** WHAT IS NEEDED **
Check the listing below for lines that hold "Retinol". How many are there? Please give only the number.

** THE DATA **
****************************************
acetaldehyde biosynthesis I in an organism or community that the file does not name
Subsystem of Mada106 (Talon-Jost/SynCom), a genome-scale metabolic model of an organism or community that the file does not name. It holds 17 reactions and 5 genes.

1. Ethanol:NAD+ oxidoreductase (rxn00543_c0), EC 1.1.1.1
   NAD + Ethanol <=> H+ + NADH + Acetaldehyde  (cytosol)
   Genes: gnl_DSMZ_unitig_0_quiver_consensus_2879521_2878382

2. Glycerol:NAD+ oxidoreductase (rxn00763_c0), EC 1.1.1.21, 1.1.1.139
   NAD + Glycerol <=> H+ + NADH + D-Glyceraldehyde  (cytosol)
   Genes: gnl_DSMZ_unitig_0_quiver_consensus_2879521_2878382 or gnl_DSMZ_unitig_0_quiver_consensus_3015558_3014731 or gnl_DSMZ_unitig_0_quiver_consensus_3145534_3146394

3. Retinol:NAD+ oxidoreductase (rxn01530_c0), EC 1.1.1.105
   NAD + Retinol <=> H+ + NADH + Retinal  (cytosol)
   Genes: gnl_DSMZ_unitig_0_quiver_consensus_251566_252099 or gnl_DSMZ_unitig_0_quiver_consensus_2879521_2878382

4. Propane-1,3-diol:NAD+ 1-oxidoreductase (rxn01710_c0), EC 1.1.1.202
   H+ + NADH + Propanal <=> NAD + Optal  (cytosol)
   Genes: gnl_DSMZ_unitig_0_quiver_consensus_2871294_2872535 or gnl_DSMZ_unitig_0_quiver_consensus_2879521_2878382

5. Phenylethylalcohol:NAD+ oxidoreductase (rxn01902_c0), EC 1.1.1.1
   NAD + 2-phenylethanol <=> H+ + NADH + alpha-Tolualdehyde  (cytosol)
   Genes: gnl_DSMZ_unitig_0_quiver_consensus_2879521_2878382

6. 4-Hydroxyphenylethanol:NAD+ oxidoreductase (rxn02996_c0), EC 1.1.1.1
   NAD + Tyrosol <=> H+ + NADH + 4-Hydroxyphenylacetaldehyde  (cytosol)
   Genes: gnl_DSMZ_unitig_0_quiver_consensus_2879521_2878382

7. rxn03282 (rxn03282_c0), EC 1.1.1.1
   NAD + 5beta-Cholestane-3alpha,7alpha,26-triol <=> H+ + NADH + 3alpha,7alpha-Dihydroxy-5beta-cholestan-26-al  (cytosol)
   Genes: gnl_DSMZ_unitig_0_quiver_consensus_2879521_2878382

8. 3,4-Dihydroxyphenylethyleneglycol:NAD+ oxidoreductase (rxn03333_c0), EC 1.1.1.1
   NAD + 3,4-Dihydroxyphenylethyleneglycol <=> H+ + NADH + 3,4-Dihydroxymandelaldehyde  (cytosol)
   Genes: gnl_DSMZ_unitig_0_quiver_consensus_2879521_2878382

9. 3-Methylbutanol:NAD(P) oxidoreductase (rxn03955_c0), EC 1.1.1.1
   NAD + Isoamyl alcohol <=> H+ + NADH + 3-Methylbutanal  (cytosol)
   Genes: gnl_DSMZ_unitig_0_quiver_consensus_2879521_2878382

10. 1-hydroxymethylnaphthalene:NAD+ oxidoreductase (rxn04726_c0), EC 1.1.1.1
   NAD + 1-Naphthalenemethanol <=> H+ + NADH + 1-Naphthaldehyde  (cytosol)
   Genes: gnl_DSMZ_unitig_0_quiver_consensus_2879521_2878382

11. (2-naphthyl)methanol:NAD+ oxidoreductase (rxn04736_c0), EC 1.1.1.1
   NAD + (2-Naphthyl)methanol <=> H+ + NADH + 2-Naphthaldehyde  (cytosol)
   Genes: gnl_DSMZ_unitig_0_quiver_consensus_2879521_2878382

12. Trichloroethanol:NAD+ oxidoreductase (rxn04908_c0), EC 1.1.1.1
   H+ + NADH + Chloral hydrate => H2O + NAD + Trichloroethanol  (cytosol)
   Genes: gnl_DSMZ_unitig_0_quiver_consensus_2879521_2878382

13. alcophosphamide:NAD+ oxidoreductase (rxn11809_c0), EC 1.1.1.1
   H+ + NADH + Aldophosphamide <=> NAD + Alcophosphamide  (cytosol)
   Genes: gnl_DSMZ_unitig_0_quiver_consensus_2879521_2878382

14. 2-phenyl-1,3-propanediol monocarbamate:NAD+ oxidoreductase (rxn11834_c0), EC 1.1.1.1
   NAD + 2-Phenyl-1,3-propanediol monocarbamate <=> H+ + NADH + 3-Carbamoyl-2-phenylpropionaldehyde  (cytosol)
   Genes: gnl_DSMZ_unitig_0_quiver_consensus_2879521_2878382

15. 4-hydroxy-5-phenyltetrahydro-1,3-oxazin-2-one:NAD+ oxidoreductase (rxn11838_c0), EC 1.1.1.1
   NAD + 4-Hydroxy-5-phenyltetrahydro-1,3-oxazin-2-one <=> H+ + NADH + 5-Phenyl-1,3-oxazinane-2,4-dione  (cytosol)
   Genes: gnl_DSMZ_unitig_0_quiver_consensus_2879521_2878382

16. trans-3-Chloro-2-propene-1-ol:NAD+ oxidoreductase (rxn14054_c0), EC 1.1.1.1
   NAD + trans-3-Chloro-2-propene-1-ol <=> H+ + NADH + 3-Chloroallyl aldehyde  (cytosol)
   Genes: gnl_DSMZ_unitig_0_quiver_consensus_2879521_2878382

17. cis-3-Chloro-2-propene-1-ol:NAD+ oxidoreductase (rxn14089_c0), EC 1.1.1.1
   NAD + cis-3-Chloro-2-propene-1-ol <=> H+ + NADH + cis-3-Chloroallyl aldehyde  (cytosol)
   Genes: gnl_DSMZ_unitig_0_quiver_consensus_2879521_2878382

Genes: gnl_DSMZ_unitig_0_quiver_consensus_2879521_2878382, gnl_DSMZ_unitig_0_quiver_consensus_3015558_3014731, gnl_DSMZ_unitig_0_quiver_consensus_3145534_3146394, gnl_DSMZ_unitig_0_quiver_consensus_251566_252099, gnl_DSMZ_unitig_0_quiver_consensus_2871294_2872535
****************************************
** TASK RESPONSE **
2